═══ Excerpted data
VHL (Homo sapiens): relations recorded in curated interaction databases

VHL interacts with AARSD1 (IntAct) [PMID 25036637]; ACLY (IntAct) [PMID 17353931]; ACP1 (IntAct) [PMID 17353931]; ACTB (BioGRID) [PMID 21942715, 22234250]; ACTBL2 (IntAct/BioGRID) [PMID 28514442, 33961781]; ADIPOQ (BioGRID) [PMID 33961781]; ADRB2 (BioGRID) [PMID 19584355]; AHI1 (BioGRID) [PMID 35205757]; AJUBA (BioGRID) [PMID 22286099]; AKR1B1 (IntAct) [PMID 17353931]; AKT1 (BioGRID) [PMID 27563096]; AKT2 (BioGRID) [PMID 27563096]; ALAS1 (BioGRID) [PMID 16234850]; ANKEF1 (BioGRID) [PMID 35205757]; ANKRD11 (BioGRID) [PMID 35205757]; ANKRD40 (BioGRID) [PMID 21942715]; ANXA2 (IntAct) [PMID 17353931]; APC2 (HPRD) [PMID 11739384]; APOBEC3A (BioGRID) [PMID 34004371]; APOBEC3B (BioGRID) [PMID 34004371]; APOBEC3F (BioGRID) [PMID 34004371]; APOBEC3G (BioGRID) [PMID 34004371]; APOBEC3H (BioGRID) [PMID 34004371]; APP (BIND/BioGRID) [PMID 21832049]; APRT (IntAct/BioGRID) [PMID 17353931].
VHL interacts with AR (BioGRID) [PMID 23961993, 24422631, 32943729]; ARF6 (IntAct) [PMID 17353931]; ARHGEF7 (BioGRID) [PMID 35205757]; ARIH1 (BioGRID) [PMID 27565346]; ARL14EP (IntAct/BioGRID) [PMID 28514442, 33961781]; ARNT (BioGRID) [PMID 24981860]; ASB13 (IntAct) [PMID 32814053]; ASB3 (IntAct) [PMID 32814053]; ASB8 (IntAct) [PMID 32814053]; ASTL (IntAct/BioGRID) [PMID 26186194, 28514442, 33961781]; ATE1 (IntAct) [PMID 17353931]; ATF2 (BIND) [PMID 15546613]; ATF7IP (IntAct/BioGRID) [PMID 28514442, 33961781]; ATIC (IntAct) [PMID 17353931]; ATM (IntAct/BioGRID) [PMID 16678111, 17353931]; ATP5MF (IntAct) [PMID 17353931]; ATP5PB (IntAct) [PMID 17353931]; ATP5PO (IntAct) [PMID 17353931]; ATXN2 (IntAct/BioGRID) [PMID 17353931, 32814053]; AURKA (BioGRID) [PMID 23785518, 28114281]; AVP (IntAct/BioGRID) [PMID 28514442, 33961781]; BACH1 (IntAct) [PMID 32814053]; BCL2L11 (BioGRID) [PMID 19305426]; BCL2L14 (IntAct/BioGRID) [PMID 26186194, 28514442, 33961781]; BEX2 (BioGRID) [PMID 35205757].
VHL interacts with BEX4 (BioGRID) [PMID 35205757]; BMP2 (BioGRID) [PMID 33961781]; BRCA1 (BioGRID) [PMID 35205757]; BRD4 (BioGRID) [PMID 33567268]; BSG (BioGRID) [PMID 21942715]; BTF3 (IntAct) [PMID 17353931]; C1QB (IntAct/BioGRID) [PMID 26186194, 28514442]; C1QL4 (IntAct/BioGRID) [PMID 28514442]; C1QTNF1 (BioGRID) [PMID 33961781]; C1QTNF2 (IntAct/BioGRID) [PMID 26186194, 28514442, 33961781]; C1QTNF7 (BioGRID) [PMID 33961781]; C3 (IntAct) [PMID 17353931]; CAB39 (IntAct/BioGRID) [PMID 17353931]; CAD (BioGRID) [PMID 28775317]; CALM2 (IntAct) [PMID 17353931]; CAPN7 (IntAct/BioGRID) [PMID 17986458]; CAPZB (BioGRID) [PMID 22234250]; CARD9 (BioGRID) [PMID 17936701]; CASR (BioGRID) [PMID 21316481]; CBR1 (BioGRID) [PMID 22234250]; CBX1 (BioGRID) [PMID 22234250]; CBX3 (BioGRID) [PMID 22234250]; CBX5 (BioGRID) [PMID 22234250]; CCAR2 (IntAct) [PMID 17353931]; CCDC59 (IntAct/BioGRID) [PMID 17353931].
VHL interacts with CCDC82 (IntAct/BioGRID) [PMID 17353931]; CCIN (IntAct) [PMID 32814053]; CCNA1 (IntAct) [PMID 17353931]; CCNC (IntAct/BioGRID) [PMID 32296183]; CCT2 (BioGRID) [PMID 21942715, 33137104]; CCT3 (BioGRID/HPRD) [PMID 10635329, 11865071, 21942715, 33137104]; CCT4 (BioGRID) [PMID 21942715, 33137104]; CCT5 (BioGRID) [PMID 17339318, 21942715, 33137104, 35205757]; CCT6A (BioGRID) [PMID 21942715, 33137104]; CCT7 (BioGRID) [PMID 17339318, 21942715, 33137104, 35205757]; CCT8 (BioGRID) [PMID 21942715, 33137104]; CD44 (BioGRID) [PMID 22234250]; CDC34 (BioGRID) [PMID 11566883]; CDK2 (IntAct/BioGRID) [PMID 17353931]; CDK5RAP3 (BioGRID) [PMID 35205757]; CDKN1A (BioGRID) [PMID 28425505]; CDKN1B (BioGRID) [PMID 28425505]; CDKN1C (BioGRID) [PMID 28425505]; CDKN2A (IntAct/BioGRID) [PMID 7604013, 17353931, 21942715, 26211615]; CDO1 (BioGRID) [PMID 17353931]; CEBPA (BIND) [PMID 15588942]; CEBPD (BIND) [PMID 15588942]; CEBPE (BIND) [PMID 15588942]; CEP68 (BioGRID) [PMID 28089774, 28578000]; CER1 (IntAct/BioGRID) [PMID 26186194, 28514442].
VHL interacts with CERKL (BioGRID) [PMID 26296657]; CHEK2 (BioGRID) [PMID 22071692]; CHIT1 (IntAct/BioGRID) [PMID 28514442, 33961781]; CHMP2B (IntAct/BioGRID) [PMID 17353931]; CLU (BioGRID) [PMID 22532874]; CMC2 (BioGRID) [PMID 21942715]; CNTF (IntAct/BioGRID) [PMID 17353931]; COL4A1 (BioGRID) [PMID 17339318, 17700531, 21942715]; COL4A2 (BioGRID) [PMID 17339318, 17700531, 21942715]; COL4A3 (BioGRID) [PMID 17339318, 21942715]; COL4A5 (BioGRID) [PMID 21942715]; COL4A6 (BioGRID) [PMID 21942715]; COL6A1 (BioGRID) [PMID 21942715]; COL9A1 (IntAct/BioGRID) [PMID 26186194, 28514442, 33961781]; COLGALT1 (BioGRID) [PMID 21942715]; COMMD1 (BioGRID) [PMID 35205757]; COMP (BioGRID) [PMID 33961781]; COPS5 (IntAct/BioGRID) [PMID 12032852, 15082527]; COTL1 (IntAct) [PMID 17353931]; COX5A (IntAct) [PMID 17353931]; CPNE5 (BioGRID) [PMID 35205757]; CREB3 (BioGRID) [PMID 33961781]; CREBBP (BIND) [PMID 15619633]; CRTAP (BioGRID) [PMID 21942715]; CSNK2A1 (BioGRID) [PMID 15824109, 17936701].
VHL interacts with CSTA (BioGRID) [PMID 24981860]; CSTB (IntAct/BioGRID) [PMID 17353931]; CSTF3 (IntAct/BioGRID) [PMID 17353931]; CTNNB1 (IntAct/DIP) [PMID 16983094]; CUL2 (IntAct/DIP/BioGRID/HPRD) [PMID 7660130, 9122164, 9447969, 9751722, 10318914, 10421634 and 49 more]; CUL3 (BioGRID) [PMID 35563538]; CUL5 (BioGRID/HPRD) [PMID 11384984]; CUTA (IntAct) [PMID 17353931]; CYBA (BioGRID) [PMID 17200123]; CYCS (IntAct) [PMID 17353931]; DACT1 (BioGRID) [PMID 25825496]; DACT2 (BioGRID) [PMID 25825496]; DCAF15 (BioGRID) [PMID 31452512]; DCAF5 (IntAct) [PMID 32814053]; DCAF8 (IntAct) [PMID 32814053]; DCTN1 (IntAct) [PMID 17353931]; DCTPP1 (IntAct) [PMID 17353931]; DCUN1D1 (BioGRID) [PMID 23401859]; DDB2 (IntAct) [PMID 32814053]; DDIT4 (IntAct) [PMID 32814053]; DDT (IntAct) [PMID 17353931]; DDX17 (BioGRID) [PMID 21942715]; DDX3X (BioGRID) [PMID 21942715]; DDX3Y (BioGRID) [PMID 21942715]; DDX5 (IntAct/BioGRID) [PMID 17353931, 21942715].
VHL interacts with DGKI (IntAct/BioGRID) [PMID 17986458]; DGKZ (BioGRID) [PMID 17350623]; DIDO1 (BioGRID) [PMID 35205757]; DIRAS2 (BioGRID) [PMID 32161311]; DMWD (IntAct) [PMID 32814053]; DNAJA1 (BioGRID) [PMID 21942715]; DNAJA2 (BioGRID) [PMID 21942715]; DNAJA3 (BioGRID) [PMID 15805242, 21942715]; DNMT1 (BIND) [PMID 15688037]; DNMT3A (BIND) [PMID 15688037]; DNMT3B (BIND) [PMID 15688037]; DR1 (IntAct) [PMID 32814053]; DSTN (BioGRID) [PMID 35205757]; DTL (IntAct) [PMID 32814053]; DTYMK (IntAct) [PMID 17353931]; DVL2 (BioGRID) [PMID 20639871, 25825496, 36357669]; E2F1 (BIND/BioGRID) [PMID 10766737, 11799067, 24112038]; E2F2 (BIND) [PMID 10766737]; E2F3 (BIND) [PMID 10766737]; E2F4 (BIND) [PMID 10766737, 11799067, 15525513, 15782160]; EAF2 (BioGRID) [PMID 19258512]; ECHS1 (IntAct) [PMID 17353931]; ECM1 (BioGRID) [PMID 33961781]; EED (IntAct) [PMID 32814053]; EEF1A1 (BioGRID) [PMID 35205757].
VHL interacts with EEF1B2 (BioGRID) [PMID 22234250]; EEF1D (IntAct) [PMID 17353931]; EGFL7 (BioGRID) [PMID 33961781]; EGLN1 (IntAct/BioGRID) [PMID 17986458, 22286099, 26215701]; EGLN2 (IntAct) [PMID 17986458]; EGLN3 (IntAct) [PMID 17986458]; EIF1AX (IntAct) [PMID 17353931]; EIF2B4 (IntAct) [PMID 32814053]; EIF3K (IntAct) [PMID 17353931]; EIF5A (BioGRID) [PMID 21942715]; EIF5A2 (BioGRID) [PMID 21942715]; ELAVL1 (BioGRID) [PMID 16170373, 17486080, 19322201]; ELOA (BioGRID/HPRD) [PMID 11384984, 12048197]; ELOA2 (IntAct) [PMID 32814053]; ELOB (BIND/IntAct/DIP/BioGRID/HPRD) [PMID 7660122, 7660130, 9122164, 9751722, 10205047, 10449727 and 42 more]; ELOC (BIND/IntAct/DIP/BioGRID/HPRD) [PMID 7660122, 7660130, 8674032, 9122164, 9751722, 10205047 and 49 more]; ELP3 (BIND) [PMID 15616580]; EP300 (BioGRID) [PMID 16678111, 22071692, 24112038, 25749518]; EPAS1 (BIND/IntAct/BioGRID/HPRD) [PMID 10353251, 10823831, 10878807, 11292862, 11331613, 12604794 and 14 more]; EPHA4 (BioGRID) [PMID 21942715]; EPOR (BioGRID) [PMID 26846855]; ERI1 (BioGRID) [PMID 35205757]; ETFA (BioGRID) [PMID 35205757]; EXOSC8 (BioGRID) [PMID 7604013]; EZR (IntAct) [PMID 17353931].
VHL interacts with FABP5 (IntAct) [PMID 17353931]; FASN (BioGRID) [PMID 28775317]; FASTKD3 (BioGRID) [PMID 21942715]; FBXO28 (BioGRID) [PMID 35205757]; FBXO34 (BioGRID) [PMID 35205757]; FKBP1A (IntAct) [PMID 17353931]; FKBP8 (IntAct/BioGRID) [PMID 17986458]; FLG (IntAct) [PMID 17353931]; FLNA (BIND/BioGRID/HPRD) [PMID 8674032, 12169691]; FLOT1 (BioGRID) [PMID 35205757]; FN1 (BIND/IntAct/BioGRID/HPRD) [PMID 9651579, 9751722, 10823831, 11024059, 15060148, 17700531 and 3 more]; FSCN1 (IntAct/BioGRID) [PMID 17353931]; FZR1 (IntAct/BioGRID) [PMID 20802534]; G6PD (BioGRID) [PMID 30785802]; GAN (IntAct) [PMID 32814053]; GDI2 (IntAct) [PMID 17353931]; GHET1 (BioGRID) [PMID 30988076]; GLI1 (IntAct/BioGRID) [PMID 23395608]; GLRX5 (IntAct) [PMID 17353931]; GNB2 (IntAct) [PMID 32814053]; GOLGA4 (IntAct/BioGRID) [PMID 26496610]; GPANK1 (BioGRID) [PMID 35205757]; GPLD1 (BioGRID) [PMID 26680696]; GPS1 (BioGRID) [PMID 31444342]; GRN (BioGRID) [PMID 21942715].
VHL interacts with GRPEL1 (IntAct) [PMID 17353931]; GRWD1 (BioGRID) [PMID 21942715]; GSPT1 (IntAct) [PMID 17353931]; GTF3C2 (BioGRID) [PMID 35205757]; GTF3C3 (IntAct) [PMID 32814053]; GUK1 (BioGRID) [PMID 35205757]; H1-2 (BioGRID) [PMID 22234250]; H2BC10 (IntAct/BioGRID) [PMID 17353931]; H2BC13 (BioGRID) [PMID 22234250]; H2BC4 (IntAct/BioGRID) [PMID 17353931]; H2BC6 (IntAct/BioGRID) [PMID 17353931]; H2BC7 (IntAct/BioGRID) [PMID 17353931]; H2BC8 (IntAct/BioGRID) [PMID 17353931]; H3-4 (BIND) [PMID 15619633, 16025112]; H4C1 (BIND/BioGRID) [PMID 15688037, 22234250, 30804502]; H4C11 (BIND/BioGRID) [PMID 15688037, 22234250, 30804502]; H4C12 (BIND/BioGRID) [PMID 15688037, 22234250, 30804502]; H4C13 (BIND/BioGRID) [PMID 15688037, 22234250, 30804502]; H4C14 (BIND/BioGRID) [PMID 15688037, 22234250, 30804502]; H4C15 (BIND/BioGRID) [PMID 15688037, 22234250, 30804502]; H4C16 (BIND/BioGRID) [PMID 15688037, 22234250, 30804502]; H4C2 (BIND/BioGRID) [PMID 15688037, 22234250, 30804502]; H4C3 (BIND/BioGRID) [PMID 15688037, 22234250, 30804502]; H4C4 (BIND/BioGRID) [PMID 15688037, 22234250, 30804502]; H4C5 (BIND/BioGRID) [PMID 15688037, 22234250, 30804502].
══════
═══ Excerpted data
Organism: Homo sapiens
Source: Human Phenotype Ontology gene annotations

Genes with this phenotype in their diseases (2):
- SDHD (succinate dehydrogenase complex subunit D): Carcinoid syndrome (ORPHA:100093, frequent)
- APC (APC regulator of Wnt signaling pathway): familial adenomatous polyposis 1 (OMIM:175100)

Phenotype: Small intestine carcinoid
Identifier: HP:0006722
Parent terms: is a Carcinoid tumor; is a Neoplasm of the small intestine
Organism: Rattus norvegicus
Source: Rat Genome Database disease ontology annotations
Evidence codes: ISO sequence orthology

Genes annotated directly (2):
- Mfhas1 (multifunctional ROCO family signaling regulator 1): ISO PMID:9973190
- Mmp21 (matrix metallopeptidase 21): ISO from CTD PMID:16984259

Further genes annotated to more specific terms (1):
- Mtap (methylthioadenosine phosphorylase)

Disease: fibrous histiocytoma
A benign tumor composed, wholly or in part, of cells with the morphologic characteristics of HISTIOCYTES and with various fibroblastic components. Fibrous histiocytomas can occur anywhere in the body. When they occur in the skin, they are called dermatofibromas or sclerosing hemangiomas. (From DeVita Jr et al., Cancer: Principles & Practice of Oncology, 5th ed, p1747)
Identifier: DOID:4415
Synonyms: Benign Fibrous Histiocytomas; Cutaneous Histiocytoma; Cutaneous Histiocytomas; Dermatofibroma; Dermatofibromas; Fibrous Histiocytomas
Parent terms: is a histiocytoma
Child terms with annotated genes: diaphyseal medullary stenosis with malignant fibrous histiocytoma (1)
══════
═══ Excerpted data
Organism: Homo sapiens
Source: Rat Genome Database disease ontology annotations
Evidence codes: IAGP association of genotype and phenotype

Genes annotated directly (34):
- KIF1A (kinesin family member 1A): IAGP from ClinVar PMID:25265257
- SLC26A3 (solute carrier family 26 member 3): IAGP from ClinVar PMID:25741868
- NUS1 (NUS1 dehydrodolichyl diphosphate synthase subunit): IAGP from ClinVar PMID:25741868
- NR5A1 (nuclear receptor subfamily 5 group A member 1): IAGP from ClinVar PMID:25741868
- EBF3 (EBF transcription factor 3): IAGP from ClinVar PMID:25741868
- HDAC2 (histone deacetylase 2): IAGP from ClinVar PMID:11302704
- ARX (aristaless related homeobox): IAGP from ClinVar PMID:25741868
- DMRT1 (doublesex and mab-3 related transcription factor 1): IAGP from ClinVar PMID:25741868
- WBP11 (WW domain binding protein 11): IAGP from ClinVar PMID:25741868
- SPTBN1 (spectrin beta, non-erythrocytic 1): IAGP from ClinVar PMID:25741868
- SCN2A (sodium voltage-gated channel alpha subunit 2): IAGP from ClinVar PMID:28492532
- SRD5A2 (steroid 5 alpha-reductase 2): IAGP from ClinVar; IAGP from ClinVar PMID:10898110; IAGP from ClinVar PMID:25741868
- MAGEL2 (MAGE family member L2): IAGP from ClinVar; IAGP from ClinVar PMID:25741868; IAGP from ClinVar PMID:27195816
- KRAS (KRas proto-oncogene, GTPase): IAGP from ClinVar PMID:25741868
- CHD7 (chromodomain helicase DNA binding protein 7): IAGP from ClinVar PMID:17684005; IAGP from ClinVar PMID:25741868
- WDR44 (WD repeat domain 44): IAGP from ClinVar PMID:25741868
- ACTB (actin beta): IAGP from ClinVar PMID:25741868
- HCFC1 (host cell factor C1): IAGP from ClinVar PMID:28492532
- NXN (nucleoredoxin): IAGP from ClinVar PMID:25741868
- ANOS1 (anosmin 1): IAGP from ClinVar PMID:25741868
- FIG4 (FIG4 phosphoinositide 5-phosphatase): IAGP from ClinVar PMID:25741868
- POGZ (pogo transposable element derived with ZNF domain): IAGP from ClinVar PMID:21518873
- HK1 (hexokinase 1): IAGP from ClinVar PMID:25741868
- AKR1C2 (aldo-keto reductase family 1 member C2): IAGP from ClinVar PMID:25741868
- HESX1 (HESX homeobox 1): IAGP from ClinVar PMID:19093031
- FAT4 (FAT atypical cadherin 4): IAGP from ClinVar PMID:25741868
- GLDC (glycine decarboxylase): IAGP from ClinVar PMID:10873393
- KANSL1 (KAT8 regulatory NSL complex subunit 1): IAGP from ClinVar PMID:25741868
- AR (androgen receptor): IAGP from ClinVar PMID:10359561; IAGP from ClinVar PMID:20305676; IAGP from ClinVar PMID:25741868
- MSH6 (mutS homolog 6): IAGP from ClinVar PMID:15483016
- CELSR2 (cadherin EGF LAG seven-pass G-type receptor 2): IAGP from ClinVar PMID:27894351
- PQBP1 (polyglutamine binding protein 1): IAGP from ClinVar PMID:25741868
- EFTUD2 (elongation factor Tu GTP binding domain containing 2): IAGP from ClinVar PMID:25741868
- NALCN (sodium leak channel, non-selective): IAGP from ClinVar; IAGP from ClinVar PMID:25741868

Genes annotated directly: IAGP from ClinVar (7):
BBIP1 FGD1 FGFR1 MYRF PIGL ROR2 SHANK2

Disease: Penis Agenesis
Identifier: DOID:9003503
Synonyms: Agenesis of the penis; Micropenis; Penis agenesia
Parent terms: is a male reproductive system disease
══════
- [Work request] Every line in the data that includes the word "codes" should be counted, and only the resulting number given.

- [Reply to the exercise] 2